Aksi penindakan tersebut melibatkan Tim Intelijen Lanal Bangka Belitung bersama Tim Satgassus Pusat Intelijen TNI AL (Pusintelal). Operasi berlangsung sejak pukul 00.10 WIB hingga 05.30 WIB sebagai bagian dari pengawasan ketat terhadap aktivitas ilegal yang merugikan negara, khususnya di sektor sumber daya alam strategis.

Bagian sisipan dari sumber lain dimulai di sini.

wortmannin-869
Homo sapiens, Enrichr library Old CMAP

Set type: genes differentially expressed after treatment with a drug or compound
Resource: http://www.broadinstitute.org/cmap/

Up-regulated or higher (100):
- ABCG1 (ATP binding cassette subfamily G member 1)
- AKR1C3 (aldo-keto reductase family 1 member C3)
- AMPD1 (adenosine monophosphate deaminase 1)
- ANK3 (ankyrin 3)
- ANKRA2 (ankyrin repeat family A member 2)
- ANXA1 (annexin A1)
- ATF3 (activating transcription factor 3)
- BAG1 (BAG cochaperone 1)
- BMERB1 (bMERB domain containing 1)
- BNIP3L (BCL2 interacting protein 3 like)
- BTG1 (BTG anti-proliferation factor 1)
- C1orf54 (chromosome 1 open reading frame 54)
- CALCOCO1 (calcium binding and coiled-coil domain 1)
- CALHM2 (calcium homeostasis modulator family member 2)
- CARF (calcium responsive transcription factor)
- CBLB (Cbl proto-oncogene B)
- CCDC170 (coiled-coil domain containing 170)
- CCDC28A (coiled-coil domain containing 28A)
- CCNG2 (cyclin G2)
- CD55 (CD55 molecule (Cromer blood group))
- CDKN2AIP (CDKN2A interacting protein)
- CEMIP (cell migration inducing hyaluronidase 1)
- CNTRL (centriolin)
- COQ8A (coenzyme Q8A)
- CROCCP2 (CROCC pseudogene 2)
- CYP1A1 (cytochrome P450 family 1 subfamily A member 1)
- DDIT3 (DNA damage inducible transcript 3)
- DEPTOR (DEP domain containing MTOR interacting protein)
- DNAJC12 (DnaJ heat shock protein family (Hsp40) member C12)
- DNMBP (dynamin binding protein)
- DSCAM (DS cell adhesion molecule)
- DUSP4 (dual specificity phosphatase 4)
- EGR1 (early growth response 1)
- ESR1 (estrogen receptor 1)
- FAM13B (family with sequence similarity 13 member B)
- FAM174B (family with sequence similarity 174 member B)
- FANCE (FA complementation group E)
- FEZ1 (fasciculation and elongation protein zeta 1)
- FOS (Fos proto-oncogene, AP-1 transcription factor subunit)
- GAB1 (GRB2 associated binding protein 1)
- GEM (GTP binding protein overexpressed in skeletal muscle)
- GID4 (GID complex subunit 4 homolog)
- GRB7 (growth factor receptor bound protein 7)
- HBP1 (HMG-box transcription factor 1)
- HDAC5 (histone deacetylase 5)
- HSD17B11 (hydroxysteroid 17-beta dehydrogenase 11)
- IFT74 (intraflagellar transport 74)
- INSR (insulin receptor)
- IRS2 (insulin receptor substrate 2)
- ITCH (itchy E3 ubiquitin protein ligase)
- KCTD7 (potassium channel tetramerization domain containing 7)
- KIF13B (kinesin family member 13B)
- KLF2 (KLF transcription factor 2)
- KLF9 (KLF transcription factor 9)
- KLHL24 (kelch like family member 24)
- LPP (LIM domain containing preferred translocation partner in lipoma)
- MAFF (MAF bZIP transcription factor F)
- MST1 (macrophage stimulating 1)
- MTAP (methylthioadenosine phosphorylase)
- MTMR11 (myotubularin related protein 11)
- MXI1 (MAX interactor 1, dimerization protein)
- N4BP2L1 (NEDD4 binding protein 2 like 1)
- N4BP3 (NEDD4 binding protein 3)
- NBR1 (NBR1 autophagy cargo receptor)
- NDRG1 (N-myc downstream regulated 1)
- NR4A2 (nuclear receptor subfamily 4 group A member 2)
- ORAI3 (ORAI calcium release-activated calcium modulator 3)
- PI4K2A (phosphatidylinositol 4-kinase type 2 alpha)
- PIK3IP1 (phosphoinositide-3-kinase interacting protein 1)
- PNRC1 (proline rich nuclear receptor coactivator 1)
- PPP1R15A (protein phosphatase 1 regulatory subunit 15A)
- PTBP2 (polypyrimidine tract binding protein 2)
- PTCH1 (patched 1)
- PTK6 (protein tyrosine kinase 6)
- RB1CC1 (RB1 inducible coiled-coil 1)
- RECQL5 (RecQ like helicase 5)
- RFTN1 (raftlin, lipid raft linker 1)
- RIGI (RNA sensor RIG-I)
- RPS6KA5 (ribosomal protein S6 kinase A5)
- RTN2 (reticulon 2)
- SAT1 (spermidine/spermine N1-acetyltransferase 1)
- SEC31A (SEC31 homolog A, COPII component)
- SFPQ (splicing factor proline and glutamine rich)
- SLC29A3 (solute carrier family 29 member 3)
- SLC7A11 (solute carrier family 7 member 11)
- SMG9 (SMG9 nonsense mediated mRNA decay factor)
- SMOX (spermine oxidase)
- SMPDL3A (sphingomyelin phosphodiesterase acid like 3A)
- SMPDL3B (sphingomyelin phosphodiesterase acid like 3B)
- SPSB3 (splA/ryanodine receptor domain and SOCS box containing 3)
- STON1 (stonin 1)
- STX1A (syntaxin 1A)
- TGFBI (transforming growth factor beta induced)
- TMPRSS4 (transmembrane serine protease 4)
- TSC22D3 (TSC22 domain family member 3)
- TXNIP (thioredoxin interacting protein)
- VAMP4 (vesicle associated membrane protein 4)
- YPEL5 (yippee like 5)
- ZNF165 (zinc finger protein 165)
- ZNF446 (zinc finger protein 446)

Down-regulated or lower (100):
AEN ALDH1B1 ASPHD1 CCDC85C CCNE2 CCZ1B CDC25A CHML CIDEC CLDN9 CTPS1 DBR1 DFFB DIP2A DOLK EHD3 EHHADH ELK4 ENDOD1 EXO5 FARSA FHOD1 FLJ10213 FOXRED2 FRS2
FXN GNAZ GNB1L GNL3LP1 GPATCH2L HLA-J HSPA1L HTR1E IKBKE INPP5A IRF2BP1 ITPKB KAT2A KCNF1 KIAA0894 LGALSL LHX6 LNPEP LOC100133109 LOC100288413 LOC100288941 MAP6D1 MATK MCM10 MMP9
MPP2 MRPS18C MSX1 MTA2 NACC2 NAG18 NALF2 NCAPD3 OTUB2 P2RY2 P2RY6 PCDHB13 PCOLCE2 PDP1 PHLDA2 PIM2 PKIA PLA2G3 PLEKHG6 POLR3G PP14571 PPP2R5B PRICKLE3 PUS7L RAB11FIP5
RAB23 RAPGEFL1 RNF2 RPS6KA4 SALL2 SDC3 SLC16A6 SLC46A3 SMCO4 SNHG3 SOX12 SREK1IP1 SULT2B1 SUV39H2 TFDP1 TMA16 TMEM168 TUBA3C UPP1 YRDC ZBTB39 ZCCHC24 ZNF552 ZNF778 ZNF8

Dalam operasi itu, petugas berhasil mengamankan barang bukti berupa satu unit mobil Suzuki Carry pick up serta sekitar 1 ton pasir timah kering. Material tersebut dikemas dalam 21 kampil dengan estimasi nilai mencapai sekitar Rp299 juta.
“Namun, saat proses penindakan berlangsung, pelaku berhasil melarikan diri. Hingga kini, aparat masih melakukan pengejaran guna mengungkap identitas serta jaringan yang terlibat dalam aktivitas ilegal tersebut,” tulis keterangan penerangan TNI AL.
Seluruh barang bukti yang diamankan telah dibawa ke Markas Komando Lanal Bangka Belitung untuk menjalani proses pemeriksaan lebih lanjut sesuai prosedur hukum yang berlaku.
Keberhasilan ini menjadi bagian dari komitmen TNI AL dalam menjaga keamanan wilayah serta melindungi kekayaan alam Indonesia dari praktik penyelundupan.
“Langkah ini juga sejalan dengan arahan Kepala Staf Angkatan Laut (Kasal) Laksamana TNI Dr. Muhammad Ali yang menekankan pentingnya peningkatan pengawasan dan penegakan hukum di wilayah perairan nasional,” tulisnya.
TNI AL menegaskan akan terus memperkuat patroli dan operasi intelijen guna menekan aktivitas ilegal, termasuk penyelundupan timah yang kerap terjadi di wilayah Bangka Belitung.